To build what I believe is a release apps (if I made any mistakes here, please let me know), I used the following CLI options
Flutter (flutter run --release )
NativeScript (ns run android --env.aot --env.uglify --release --key* )
React Native (npx react-native start
--variant release)
Speed to first draw
Avg | Fastest | Slowest | |
Flutter | 1.26 | 1.14 | 1.36 |
NativeScript (JS) | 3.08 | 2.84 | 3.84 |
NativeScript (Angular) | 4.26 | 4.01 | 5.10 |
React Native | 1.81 | 1.33 | 2.37 |
React Native (Hermes) | 1.53 | 1.45 | 1.73 |
File sizes:
All Targets | Arm 64 Target only | |
Flutter | 21.8 megs (*) | 6.5 megs |
NativeScript (JS) | 23.6 megs | 8.4 megs |
NativeScript (Angular) | 23.8 megs | 8.6 megs |
React Native (Normal) | 26.1 megs | 9.4 megs |
React Native (Hermes) | 18.9 megs | 7.4 megs |
(*) Flutter does not ship the x86 32-bit library. However, based on the 3 platforms it does ship we can estimate that the number should be somewhere around 21.8 megs total to include the 32-bit x86 runtime if it had one.
Memory Usage
Flutter | 645 KB |
NativeScript (JS) | 2.1 MB |
NativeScript (Angular) | 4.5 MB |
React Native (Hermes) | 28 MB |
Notes...
I expected putting Flutter on old of a phone (low/mid-range early 2018 Android 9 model) would cause it to be handicapped as its GPU is old, and has low ram availability -- Flutter tends to depend on the GPU. I was very surprised by the outcome so much so I decided to skip all the numbers for a much more modern faster device since it performed incredibly well on this device and easily lapped the other two frameworks. My initial testing on a faster device showed it was equally faster on it.

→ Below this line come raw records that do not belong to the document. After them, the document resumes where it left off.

- Deoxyguanosine [extracellular space] + H+ [extracellular space] -> Deoxyguanosine [cytosol] + H+ [cytosol]. deoxyguanosine transport in via proton symport, encoded by g.245259.CDS.2147. MetaNetX MNXR1529.
- Deoxyinosine [extracellular space] + H+ [extracellular space] -> Deoxyinosine [cytosol] + H+ [cytosol]. deoxyinosine transport in via proton symport, encoded by g.245259.CDS.2147. MetaNetX MNXR1603.
- ATP [cytosol] + 2-deoxy-D-ribose [extracellular space] + H2O [cytosol] -> ADP [cytosol] + 2-deoxy-D-ribose [cytosol] + H+ [cytosol] + phosphate [cytosol]. Deoxyribose transport via ABC system, encoded by g.245259.CDS.1892 and g.245259.CDS.1822 and g.245259.CDS.1210 and g.245259.CDS.1803. MetaNetX MNXR53371.
- H+ [extracellular space] + D-serine [extracellular space] <-> H+ [cytosol] + D-serine [cytosol]. d_Serine transport via proton symport, encoded by g.245259.CDS.1804 or g.245259.CDS.779 or g.245259.CDS.2097. MetaNetX MNXR1803.
- Deoxyuridine [extracellular space] + H+ [extracellular space] -> Deoxyuridine [cytosol] + H+ [cytosol]. deoxyuridine transport in via proton symport, encoded by g.245259.CDS.2147. MetaNetX MNXR1815.
- Ethanolamine [extracellular space] + H+ [extracellular space] -> Ethanolamine [cytosol] + H+ [cytosol]. Ethanolamine transport in via proton symport, encoded by g.245259.CDS.289. MetaNetX MNXR1925.
- ATP [cytosol] + Fe2+ [extracellular space] + H2O [cytosol] -> ADP [cytosol] + Fe2+ [cytosol] + H+ [cytosol] + phosphate [cytosol]. iron (II) transport via ABC system, encoded by g.245259.CDS.2044. MetaNetX MNXR2211.
- ATP [cytosol] + Fe3+ [extracellular space] + H2O [cytosol] -> ADP [cytosol] + Fe3+ [cytosol] + H+ [cytosol] + phosphate [cytosol]. iron (III) transport via ABC system (EC 3.6.3.30), no gene assigned. MetaNetX MNXR2227.
- ATP [cytosol] + Ferrichrome [extracellular space] + H2O [cytosol] -> ADP [cytosol] + Ferrichrome [cytosol] + H+ [cytosol] + phosphate [cytosol]. Ferrichrome transport via ABC module, encoded by (g.245259.CDS.1113 and (g.245259.CDS.1825 or g.245259.CDS.1039) and g.245259.CDS.1356) or (g.245259.CDS.23 and g.245259.CDS.179) or g.245259.CDS.396. MetaNetX MNXR2233.
- ATP [cytosol] + 2 Citrate [extracellular space] + Fe3+ [extracellular space] + H2O [cytosol] -> ADP [cytosol] + 2 Citrate [cytosol] + Fe3+ [cytosol] + H+ [cytosol] + phosphate [cytosol]. iron (III) dicitrate transport via ABC system, encoded by g.245259.CDS.2059. MetaNetX MNXR2236.
- Formate [extracellular space] <-> Formate [cytosol]. formate transport via diffusion, no gene assigned.
- D-Fructose [extracellular space] + Phosphoenolpyruvate [cytosol] -> D-Fructose 1-phosphate [cytosol] + Pyruvate [cytosol]. D-fructose transport via PEP:Pyr PTS, encoded by g.245259.CDS.1972 and g.245259.CDS.1630 and g.245259.CDS.1972 and g.245259.CDS.1271 and g.245259.CDS.1972. MetaNetX MNXR82881.
- galactitol [extracellular space] + Phosphoenolpyruvate [cytosol] -> Galactitol 1-phosphate [cytosol] + Pyruvate [cytosol]. Galactitol transport via PEP:Pyr PTS, encoded by unknown genes and g.245259.CDS.1630 and unknown gene and g.245259.CDS.1271. MetaNetX MNXR2532.
- ATP [cytosol] + D-Galactose [extracellular space] + H2O [cytosol] -> ADP [cytosol] + D-Galactose [cytosol] + H+ [cytosol] + phosphate [cytosol]. D-galactose transport via ABC system (EC 3.6.3.17), no gene assigned. MetaNetX MNXR50923.
- D-Galactose [extracellular space] + 2 H+ [extracellular space] <-> D-Galactose [cytosol] + 2 H+ [cytosol]. D-Galactose Transport via Proton Symport, encoded by g.245259.CDS.879. MetaNetX MNXR100027.
- D-Glucosamine [extracellular space] + Phosphoenolpyruvate [cytosol] -> D-Glucosamine 6-phosphate [cytosol] + Pyruvate [cytosol]. D-glucosamine transport via PEP:Pyr PTS, encoded by g.245259.CDS.1271 and g.245259.CDS.1630. MetaNetX MNXR2545.
- ATP [cytosol] + gamma-butyrobetaine [extracellular space] + H2O [cytosol] -> ADP [cytosol] + gamma-butyrobetaine [cytosol] + H+ [cytosol] + phosphate [cytosol]. gbbtn[c] ABC transport, encoded by g.245259.CDS.1564 and unknown genes. MetaNetX MNXR93926.
- glycolaldehyde [extracellular space] <-> glycolaldehyde [cytosol]. Glycoaldehydye reversible transport, no gene assigned. MetaNetX MNXR2566.
- D-gluconate [extracellular space] + H+ [extracellular space] <-> D-gluconate [cytosol] + H+ [cytosol]. D-gluconate transport via proton symport, reversible, encoded by g.245259.CDS.67 or g.245259.CDS.2168 or g.245259.CDS.394 or g.245259.CDS.479. MetaNetX MNXR2667.
- ATP [cytosol] + D-glucose [extracellular space] + H2O [cytosol] -> ADP [cytosol] + D-glucose [cytosol] + H+ [cytosol] + phosphate [cytosol]. D-glucose transport via ABC system (EC 3.6.3.17), no gene assigned. MetaNetX MNXR93922.
- D-glucose [extracellular space] + Phosphoenolpyruvate [cytosol] -> D-Glucose 6-phosphate [cytosol] + Pyruvate [cytosol]. D-glucose transport via PEP:Pyr PTS, encoded by (g.245259.CDS.591 and g.245259.CDS.591 and (g.245259.CDS.1214 or g.245259.CDS.591)) or (g.245259.CDS.591 and g.245259.CDS.1271 and (g.245259.CDS.1214 or g.245259.CDS.591) and g.245259.CDS.1630 and g.245259.CDS.591) or ((g.245259.CDS.2107 or g.245259.CDS.146 or g.245259.CDS.985) and (g.245259.CDS.985 or g.245259.CDS.2107 or g.245259.CDS.146)). MetaNetX MNXR93928.
- ATP [cytosol] + L-glutamine [extracellular space] + H2O [cytosol] -> ADP [cytosol] + L-glutamine [cytosol] + H+ [cytosol] + phosphate [cytosol]. L-glutamine transport via ABC system (EC 3.6.3.21), encoded by g.245259.CDS.459 and unknown genes. MetaNetX MNXR2704.
- L-glutamate [extracellular space] + H+ [extracellular space] <-> L-glutamate [cytosol] + H+ [cytosol]. L-glutamate transport via proton symport, reversible, encoded by g.245259.CDS.2084 or g.245259.CDS.896. MetaNetX MNXR31615.
- ATP [cytosol] + Glycyl-L-asparagine [extracellular space] + H2O [cytosol] -> ADP [cytosol] + Glycyl-L-asparagine [cytosol] + H+ [cytosol] + phosphate [cytosol]. Glycyl-L-asparagine transport via ABC system, encoded by g.245259.CDS.1988 or g.245259.CDS.1010 or g.245259.CDS.368 or (g.245259.CDS.285 or g.245259.CDS.1314). MetaNetX MNXR66738.
- ATP [cytosol] + Glycyl-L-aspartate [extracellular space] + H2O [cytosol] -> ADP [cytosol] + Glycyl-L-aspartate [cytosol] + H+ [cytosol] + phosphate [cytosol]. Glycyl-L-aspartate transport via ABC system, encoded by g.245259.CDS.1988 or g.245259.CDS.1010 or g.245259.CDS.368 or (g.245259.CDS.1314 or g.245259.CDS.285). MetaNetX MNXR66732.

NativeScript benchmarks, as I stated above adding a framework over the core framework actually cost NativeScript a tad over a second in startup time. That is almost all initialization time from the Angular framework. It also uses twice as much memory. Now granted the Angular demo is slightly more complex than the JS demo as it uses a list view, instead of a button and some text. It is still one of the simplest list view you can imagine and it shouldn't be costing anything close to an extra second of time for first paint and twice as much memory. Also in actual complexity the React Native demo actually displays a LOT more elements on first draw than either of the NativeScript app's, yet it consistently starts up almost 2 seconds faster than either of the NativeScript app's.
In the next article I plan on comparing the same information on iOS and see how well everything does.
So far, Flutter is easily the winner in all three aspects: App size, memory usage and speed on Android.
If anyone has any pointers to a simple TODO app using SQLite on NativeScript, React Native and Flutter, I would love to compare a more "like vs like" app test, not that the examples don't give us a good idea of memory, size and startup time. It just "appears" more fair if everything is "like".